• **Work to complete**
The job is to find each line of the records below that includes the word "chromosome" and copy it.

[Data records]
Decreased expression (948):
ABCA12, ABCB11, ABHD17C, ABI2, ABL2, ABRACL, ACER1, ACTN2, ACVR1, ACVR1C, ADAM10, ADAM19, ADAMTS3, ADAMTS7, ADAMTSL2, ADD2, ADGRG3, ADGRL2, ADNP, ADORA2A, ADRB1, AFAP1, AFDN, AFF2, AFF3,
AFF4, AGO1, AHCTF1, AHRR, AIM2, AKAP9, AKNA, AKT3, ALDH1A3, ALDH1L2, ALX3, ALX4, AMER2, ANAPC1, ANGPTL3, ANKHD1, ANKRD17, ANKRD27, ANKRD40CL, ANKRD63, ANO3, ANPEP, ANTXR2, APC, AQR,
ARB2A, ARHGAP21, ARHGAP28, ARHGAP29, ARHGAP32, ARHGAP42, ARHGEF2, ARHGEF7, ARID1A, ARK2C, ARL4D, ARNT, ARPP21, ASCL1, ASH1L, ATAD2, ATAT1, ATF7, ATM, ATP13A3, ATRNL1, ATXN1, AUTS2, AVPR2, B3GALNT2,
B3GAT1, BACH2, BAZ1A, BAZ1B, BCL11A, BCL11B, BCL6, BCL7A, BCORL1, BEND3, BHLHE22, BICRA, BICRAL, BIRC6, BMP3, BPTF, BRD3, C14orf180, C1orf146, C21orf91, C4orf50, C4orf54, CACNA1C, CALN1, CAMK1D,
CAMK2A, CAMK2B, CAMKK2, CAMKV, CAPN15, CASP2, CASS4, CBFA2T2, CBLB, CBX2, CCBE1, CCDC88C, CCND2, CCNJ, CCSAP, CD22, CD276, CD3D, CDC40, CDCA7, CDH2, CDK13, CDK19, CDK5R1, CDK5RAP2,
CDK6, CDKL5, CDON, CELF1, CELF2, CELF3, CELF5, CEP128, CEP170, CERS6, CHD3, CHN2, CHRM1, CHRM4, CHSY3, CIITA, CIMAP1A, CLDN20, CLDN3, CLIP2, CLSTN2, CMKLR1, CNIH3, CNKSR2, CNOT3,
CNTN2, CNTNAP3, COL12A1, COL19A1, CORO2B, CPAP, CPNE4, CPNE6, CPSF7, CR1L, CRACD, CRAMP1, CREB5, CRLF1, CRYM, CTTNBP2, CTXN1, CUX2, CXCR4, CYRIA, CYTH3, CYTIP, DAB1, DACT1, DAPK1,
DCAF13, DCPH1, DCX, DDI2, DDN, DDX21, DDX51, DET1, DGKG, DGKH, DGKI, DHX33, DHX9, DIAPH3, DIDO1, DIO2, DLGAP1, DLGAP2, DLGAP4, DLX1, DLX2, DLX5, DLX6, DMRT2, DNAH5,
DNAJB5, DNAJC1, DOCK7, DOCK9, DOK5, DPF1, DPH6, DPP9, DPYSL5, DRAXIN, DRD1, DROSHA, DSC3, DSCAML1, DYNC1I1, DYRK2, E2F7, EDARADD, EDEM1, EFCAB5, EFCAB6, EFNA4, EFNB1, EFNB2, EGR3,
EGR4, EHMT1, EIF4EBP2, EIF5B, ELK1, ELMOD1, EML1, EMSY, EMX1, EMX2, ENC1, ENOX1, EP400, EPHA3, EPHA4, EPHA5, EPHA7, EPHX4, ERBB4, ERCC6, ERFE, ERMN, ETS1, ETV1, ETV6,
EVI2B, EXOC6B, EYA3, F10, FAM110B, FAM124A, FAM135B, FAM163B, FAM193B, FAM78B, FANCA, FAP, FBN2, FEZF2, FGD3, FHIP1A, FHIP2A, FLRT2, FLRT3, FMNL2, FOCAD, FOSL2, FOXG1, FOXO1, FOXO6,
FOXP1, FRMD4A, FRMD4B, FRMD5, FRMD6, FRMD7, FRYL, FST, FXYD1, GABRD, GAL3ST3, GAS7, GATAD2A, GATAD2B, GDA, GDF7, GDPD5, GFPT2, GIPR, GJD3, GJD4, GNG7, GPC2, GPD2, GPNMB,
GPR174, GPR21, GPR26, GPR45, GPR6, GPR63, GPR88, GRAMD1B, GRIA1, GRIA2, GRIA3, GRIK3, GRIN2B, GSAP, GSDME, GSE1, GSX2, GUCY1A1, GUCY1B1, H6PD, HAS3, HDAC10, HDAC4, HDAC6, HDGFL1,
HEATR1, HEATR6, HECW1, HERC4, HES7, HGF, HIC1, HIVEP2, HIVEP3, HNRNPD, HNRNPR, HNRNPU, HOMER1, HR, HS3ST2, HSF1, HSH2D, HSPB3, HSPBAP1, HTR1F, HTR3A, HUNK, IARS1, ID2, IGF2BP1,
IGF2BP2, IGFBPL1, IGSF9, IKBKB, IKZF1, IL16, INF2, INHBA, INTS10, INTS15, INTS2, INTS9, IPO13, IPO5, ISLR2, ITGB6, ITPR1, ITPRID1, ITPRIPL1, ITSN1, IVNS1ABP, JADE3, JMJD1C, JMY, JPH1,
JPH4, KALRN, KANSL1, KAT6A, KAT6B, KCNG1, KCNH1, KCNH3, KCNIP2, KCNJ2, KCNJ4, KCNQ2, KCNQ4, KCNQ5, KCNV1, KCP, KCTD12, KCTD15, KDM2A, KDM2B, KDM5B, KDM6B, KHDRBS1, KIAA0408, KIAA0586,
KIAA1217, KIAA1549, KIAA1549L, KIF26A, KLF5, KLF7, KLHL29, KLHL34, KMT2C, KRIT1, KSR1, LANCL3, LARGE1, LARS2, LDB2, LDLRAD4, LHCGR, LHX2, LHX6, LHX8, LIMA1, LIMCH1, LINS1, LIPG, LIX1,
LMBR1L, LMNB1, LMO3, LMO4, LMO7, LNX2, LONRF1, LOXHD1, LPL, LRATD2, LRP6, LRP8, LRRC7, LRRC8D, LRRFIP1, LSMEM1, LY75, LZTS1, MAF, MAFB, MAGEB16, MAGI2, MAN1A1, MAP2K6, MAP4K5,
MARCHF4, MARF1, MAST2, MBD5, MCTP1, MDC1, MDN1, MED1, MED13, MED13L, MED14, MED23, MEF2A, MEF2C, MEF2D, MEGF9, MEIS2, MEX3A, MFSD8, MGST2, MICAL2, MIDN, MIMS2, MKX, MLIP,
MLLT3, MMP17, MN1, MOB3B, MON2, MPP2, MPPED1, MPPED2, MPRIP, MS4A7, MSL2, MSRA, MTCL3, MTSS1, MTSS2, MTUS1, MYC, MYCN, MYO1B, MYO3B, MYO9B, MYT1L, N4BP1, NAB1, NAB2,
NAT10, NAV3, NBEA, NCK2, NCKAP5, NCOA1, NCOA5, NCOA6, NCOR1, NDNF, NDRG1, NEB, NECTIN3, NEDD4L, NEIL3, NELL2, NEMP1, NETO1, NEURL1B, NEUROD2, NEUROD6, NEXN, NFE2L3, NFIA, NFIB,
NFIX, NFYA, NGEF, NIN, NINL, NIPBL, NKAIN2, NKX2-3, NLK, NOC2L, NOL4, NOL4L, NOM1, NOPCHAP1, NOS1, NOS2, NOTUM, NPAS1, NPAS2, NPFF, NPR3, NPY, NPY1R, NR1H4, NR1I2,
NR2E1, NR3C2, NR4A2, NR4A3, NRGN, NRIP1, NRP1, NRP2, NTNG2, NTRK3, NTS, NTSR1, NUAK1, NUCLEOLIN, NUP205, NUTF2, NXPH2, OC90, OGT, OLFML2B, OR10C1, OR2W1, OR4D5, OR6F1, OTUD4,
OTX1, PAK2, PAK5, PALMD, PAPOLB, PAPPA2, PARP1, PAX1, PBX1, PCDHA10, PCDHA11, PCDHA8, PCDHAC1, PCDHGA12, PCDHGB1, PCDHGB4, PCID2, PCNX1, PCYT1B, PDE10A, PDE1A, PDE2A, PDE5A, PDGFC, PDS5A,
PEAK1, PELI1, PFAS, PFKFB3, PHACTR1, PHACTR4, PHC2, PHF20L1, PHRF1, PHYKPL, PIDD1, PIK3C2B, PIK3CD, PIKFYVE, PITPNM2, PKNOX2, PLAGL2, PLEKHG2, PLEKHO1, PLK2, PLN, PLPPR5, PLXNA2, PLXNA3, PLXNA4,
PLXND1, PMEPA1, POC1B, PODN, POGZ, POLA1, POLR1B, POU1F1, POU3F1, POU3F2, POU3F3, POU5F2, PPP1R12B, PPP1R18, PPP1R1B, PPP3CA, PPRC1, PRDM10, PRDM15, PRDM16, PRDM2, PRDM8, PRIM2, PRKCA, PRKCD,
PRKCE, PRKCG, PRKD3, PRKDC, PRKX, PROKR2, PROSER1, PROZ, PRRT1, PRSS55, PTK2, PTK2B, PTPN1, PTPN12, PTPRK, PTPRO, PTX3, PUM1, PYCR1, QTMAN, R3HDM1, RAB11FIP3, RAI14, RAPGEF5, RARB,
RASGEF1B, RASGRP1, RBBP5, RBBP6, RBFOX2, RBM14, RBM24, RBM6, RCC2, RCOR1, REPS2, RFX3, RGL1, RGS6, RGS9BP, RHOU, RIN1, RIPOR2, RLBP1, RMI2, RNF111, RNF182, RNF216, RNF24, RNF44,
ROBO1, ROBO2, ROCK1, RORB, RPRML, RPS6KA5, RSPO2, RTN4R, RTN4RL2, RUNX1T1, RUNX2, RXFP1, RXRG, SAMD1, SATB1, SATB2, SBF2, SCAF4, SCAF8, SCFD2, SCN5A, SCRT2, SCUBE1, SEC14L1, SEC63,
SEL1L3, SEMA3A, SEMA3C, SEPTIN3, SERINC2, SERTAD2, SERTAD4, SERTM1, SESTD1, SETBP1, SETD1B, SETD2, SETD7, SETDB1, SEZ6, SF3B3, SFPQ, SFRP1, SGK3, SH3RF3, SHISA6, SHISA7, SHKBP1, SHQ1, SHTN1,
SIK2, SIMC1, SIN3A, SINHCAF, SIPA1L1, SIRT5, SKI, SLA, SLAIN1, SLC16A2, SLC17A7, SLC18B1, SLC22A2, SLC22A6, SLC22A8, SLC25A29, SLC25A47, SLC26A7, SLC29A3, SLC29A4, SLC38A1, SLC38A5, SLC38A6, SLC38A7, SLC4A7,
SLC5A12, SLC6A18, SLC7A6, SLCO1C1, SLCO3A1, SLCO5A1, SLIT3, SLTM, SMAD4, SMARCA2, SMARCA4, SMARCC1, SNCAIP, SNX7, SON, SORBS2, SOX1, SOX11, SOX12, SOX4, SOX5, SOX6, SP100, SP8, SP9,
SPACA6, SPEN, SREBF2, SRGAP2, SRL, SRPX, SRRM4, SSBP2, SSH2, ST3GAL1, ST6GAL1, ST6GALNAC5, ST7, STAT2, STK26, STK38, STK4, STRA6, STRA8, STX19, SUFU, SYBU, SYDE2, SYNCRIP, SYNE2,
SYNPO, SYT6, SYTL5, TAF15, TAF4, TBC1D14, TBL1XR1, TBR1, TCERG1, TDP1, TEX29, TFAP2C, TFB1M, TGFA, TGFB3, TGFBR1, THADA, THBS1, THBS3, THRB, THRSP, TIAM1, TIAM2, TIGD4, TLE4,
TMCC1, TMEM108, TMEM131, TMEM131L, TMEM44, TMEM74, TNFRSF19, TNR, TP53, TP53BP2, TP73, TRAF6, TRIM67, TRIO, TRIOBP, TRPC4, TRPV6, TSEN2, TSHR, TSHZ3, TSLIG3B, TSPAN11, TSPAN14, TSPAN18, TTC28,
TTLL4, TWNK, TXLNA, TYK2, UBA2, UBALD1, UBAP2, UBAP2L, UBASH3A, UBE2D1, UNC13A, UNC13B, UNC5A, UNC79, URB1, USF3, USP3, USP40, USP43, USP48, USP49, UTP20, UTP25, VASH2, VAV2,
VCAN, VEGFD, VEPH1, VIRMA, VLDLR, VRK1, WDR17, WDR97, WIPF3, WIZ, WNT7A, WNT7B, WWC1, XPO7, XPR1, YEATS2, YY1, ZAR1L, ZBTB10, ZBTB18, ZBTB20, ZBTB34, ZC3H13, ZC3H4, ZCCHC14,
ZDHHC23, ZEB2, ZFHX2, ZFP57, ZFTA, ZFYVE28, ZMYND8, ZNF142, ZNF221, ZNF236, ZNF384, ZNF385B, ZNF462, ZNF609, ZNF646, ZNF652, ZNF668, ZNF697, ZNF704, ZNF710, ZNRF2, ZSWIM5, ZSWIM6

---

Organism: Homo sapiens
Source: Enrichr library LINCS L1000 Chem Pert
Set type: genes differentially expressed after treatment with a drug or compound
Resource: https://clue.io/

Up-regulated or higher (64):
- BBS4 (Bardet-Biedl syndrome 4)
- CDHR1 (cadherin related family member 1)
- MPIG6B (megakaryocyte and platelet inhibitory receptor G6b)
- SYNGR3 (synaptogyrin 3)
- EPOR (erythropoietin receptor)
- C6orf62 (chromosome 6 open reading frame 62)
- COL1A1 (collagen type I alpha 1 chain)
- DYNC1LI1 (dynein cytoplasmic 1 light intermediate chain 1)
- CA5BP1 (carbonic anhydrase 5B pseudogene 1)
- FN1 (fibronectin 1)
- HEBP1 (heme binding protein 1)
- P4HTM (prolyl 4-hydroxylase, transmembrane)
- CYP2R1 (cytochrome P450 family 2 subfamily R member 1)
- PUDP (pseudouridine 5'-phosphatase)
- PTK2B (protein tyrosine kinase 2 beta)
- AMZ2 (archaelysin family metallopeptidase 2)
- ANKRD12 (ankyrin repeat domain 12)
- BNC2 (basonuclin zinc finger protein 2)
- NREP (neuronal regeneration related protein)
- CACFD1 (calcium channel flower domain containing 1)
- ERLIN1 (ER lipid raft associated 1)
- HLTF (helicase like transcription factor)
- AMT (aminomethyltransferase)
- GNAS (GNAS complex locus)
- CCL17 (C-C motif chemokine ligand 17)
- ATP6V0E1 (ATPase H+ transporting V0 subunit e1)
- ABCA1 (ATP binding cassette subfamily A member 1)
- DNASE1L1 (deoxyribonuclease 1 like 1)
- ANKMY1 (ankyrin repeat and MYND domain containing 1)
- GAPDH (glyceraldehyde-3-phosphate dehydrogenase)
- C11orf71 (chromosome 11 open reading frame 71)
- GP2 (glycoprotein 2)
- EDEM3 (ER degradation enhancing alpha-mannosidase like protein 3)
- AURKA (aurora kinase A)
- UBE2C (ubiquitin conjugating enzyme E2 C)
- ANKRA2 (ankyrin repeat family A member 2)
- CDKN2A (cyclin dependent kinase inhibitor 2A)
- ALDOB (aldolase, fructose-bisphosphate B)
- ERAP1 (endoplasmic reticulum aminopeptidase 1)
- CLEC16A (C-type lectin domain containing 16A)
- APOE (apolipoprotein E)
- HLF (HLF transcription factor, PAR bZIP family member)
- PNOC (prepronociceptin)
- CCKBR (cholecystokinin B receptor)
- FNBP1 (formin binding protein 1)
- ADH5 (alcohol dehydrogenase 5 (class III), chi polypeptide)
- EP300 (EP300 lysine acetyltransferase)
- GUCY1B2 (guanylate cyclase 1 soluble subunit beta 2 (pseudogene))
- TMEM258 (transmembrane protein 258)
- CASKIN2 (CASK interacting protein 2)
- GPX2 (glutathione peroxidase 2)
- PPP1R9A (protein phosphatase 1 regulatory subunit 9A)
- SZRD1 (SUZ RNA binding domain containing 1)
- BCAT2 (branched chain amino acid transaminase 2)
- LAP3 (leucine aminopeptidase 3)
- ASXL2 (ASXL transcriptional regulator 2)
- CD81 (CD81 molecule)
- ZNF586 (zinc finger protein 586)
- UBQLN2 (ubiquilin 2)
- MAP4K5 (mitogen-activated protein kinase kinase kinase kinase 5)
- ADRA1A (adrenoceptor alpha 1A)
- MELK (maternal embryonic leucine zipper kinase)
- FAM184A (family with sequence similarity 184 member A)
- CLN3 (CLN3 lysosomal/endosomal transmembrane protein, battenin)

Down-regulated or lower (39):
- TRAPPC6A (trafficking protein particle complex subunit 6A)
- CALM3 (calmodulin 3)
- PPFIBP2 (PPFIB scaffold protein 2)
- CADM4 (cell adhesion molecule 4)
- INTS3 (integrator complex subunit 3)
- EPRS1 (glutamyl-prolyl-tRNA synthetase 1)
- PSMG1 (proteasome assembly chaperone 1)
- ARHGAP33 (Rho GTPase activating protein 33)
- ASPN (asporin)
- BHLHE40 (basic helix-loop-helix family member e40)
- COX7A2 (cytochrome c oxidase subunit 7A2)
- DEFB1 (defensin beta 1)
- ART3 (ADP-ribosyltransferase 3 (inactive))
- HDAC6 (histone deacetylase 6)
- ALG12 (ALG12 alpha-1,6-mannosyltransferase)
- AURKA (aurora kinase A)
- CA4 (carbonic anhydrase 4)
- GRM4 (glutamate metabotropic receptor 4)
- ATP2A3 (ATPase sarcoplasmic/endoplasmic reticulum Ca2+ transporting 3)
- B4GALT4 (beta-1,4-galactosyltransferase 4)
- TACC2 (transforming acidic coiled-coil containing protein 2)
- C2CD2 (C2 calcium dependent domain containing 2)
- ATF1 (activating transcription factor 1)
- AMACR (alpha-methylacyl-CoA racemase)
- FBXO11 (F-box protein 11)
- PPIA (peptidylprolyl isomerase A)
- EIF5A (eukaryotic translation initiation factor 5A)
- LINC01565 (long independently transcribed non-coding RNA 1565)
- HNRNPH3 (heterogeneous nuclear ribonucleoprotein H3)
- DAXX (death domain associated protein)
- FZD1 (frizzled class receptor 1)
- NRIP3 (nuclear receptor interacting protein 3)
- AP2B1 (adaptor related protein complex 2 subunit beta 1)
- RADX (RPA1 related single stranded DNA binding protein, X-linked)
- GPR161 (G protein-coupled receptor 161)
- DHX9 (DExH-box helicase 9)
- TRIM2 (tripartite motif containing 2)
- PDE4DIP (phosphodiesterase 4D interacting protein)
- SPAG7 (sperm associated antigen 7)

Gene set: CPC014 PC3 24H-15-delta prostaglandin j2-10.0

--

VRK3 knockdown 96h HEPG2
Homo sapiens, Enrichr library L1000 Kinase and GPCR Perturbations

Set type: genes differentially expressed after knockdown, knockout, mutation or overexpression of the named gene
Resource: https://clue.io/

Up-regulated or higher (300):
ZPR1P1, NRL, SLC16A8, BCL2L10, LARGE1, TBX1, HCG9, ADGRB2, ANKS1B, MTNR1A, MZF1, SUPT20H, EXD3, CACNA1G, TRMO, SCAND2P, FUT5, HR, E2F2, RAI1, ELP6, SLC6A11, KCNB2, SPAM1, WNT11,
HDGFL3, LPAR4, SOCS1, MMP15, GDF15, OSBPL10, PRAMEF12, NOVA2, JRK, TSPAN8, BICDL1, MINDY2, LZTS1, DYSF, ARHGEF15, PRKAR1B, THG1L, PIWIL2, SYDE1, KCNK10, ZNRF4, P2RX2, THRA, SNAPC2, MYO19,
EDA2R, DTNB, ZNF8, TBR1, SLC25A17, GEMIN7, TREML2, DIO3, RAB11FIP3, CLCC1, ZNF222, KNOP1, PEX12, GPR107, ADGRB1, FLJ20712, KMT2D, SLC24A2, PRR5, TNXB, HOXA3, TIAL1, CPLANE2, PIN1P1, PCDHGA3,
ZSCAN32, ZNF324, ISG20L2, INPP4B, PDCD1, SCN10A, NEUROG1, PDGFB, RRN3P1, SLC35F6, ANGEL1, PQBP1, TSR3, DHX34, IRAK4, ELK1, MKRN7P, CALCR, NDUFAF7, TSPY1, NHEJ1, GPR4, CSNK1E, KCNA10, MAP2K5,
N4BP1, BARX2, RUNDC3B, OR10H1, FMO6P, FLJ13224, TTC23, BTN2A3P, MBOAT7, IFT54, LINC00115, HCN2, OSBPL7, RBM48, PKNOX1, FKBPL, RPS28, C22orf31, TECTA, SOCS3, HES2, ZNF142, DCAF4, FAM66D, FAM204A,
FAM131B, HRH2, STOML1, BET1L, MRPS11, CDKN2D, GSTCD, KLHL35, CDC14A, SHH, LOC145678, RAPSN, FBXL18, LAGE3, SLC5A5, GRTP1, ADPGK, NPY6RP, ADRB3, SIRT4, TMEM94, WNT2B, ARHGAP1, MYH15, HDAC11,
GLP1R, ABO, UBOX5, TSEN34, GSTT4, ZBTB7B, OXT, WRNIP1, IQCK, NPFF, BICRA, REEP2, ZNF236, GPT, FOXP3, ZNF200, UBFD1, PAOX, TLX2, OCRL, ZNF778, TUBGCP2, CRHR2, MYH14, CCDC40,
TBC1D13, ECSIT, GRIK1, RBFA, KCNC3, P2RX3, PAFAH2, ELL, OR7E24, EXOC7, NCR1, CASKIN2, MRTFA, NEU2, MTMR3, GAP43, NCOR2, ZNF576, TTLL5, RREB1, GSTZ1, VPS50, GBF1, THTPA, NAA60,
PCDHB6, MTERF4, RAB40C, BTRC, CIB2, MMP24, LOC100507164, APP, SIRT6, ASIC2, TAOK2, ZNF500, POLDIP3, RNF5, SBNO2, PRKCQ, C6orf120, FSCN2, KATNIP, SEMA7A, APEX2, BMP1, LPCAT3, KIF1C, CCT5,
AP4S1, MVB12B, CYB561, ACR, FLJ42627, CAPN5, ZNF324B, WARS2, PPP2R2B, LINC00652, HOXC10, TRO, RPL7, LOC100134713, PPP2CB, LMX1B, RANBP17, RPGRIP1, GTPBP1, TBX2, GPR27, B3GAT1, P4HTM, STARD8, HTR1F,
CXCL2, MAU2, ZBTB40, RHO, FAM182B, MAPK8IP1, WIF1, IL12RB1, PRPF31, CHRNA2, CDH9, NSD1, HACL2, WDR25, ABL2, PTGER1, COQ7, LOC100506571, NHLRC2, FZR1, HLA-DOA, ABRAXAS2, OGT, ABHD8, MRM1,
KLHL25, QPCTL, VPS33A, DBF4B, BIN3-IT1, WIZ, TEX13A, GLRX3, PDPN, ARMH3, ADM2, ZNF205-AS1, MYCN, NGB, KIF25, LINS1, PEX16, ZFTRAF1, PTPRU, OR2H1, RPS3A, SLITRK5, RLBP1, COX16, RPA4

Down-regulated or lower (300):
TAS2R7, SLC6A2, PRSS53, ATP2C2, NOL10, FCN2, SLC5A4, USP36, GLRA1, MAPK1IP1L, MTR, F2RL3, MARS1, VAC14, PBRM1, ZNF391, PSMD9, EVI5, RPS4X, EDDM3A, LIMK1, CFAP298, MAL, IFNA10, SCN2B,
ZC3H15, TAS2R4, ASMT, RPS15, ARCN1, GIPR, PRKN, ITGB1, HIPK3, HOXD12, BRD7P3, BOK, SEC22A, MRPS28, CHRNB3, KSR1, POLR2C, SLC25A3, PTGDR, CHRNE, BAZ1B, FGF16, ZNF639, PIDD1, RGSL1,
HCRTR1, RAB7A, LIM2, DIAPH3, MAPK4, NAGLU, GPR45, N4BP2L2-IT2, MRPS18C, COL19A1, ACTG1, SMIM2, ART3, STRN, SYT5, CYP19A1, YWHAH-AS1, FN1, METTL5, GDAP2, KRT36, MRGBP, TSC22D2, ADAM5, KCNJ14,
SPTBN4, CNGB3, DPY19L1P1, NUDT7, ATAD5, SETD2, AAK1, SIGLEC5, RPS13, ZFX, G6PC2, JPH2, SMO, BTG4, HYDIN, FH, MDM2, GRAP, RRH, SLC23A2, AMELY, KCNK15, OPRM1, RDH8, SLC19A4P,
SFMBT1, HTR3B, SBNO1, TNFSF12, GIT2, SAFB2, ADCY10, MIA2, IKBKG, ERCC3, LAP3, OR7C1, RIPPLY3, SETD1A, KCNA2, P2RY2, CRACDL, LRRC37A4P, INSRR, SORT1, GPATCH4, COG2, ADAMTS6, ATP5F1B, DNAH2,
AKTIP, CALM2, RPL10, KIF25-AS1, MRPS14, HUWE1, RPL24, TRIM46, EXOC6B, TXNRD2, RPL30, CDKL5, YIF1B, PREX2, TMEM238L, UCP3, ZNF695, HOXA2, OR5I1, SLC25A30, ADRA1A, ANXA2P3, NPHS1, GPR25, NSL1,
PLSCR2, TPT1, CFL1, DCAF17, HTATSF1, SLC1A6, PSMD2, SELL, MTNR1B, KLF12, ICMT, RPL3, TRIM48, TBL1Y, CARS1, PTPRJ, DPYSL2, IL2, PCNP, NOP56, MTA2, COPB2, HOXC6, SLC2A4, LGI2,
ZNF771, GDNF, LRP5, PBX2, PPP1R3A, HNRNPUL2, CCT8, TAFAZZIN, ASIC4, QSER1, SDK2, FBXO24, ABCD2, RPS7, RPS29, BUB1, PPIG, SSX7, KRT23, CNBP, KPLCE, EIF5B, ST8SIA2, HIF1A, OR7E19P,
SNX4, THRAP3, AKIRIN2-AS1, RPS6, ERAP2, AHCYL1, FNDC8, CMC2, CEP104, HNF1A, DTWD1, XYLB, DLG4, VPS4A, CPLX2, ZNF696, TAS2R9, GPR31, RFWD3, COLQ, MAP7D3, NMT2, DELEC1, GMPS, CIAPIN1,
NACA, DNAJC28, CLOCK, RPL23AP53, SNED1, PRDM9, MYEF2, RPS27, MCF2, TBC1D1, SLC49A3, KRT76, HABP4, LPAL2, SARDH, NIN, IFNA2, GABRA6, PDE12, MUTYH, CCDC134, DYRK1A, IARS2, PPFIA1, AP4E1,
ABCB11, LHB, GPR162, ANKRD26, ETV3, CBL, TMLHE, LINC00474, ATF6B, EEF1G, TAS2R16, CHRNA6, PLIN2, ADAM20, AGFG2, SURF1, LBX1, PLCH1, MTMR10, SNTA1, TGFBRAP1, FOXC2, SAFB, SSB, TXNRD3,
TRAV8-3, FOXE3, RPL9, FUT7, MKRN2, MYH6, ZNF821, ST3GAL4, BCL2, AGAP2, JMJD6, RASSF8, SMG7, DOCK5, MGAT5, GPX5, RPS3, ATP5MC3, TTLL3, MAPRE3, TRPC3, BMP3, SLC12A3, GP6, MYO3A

• **Solution below**
- C6orf62 (chromosome 6 open reading frame 62)
- C11orf71 (chromosome 11 open reading frame 71)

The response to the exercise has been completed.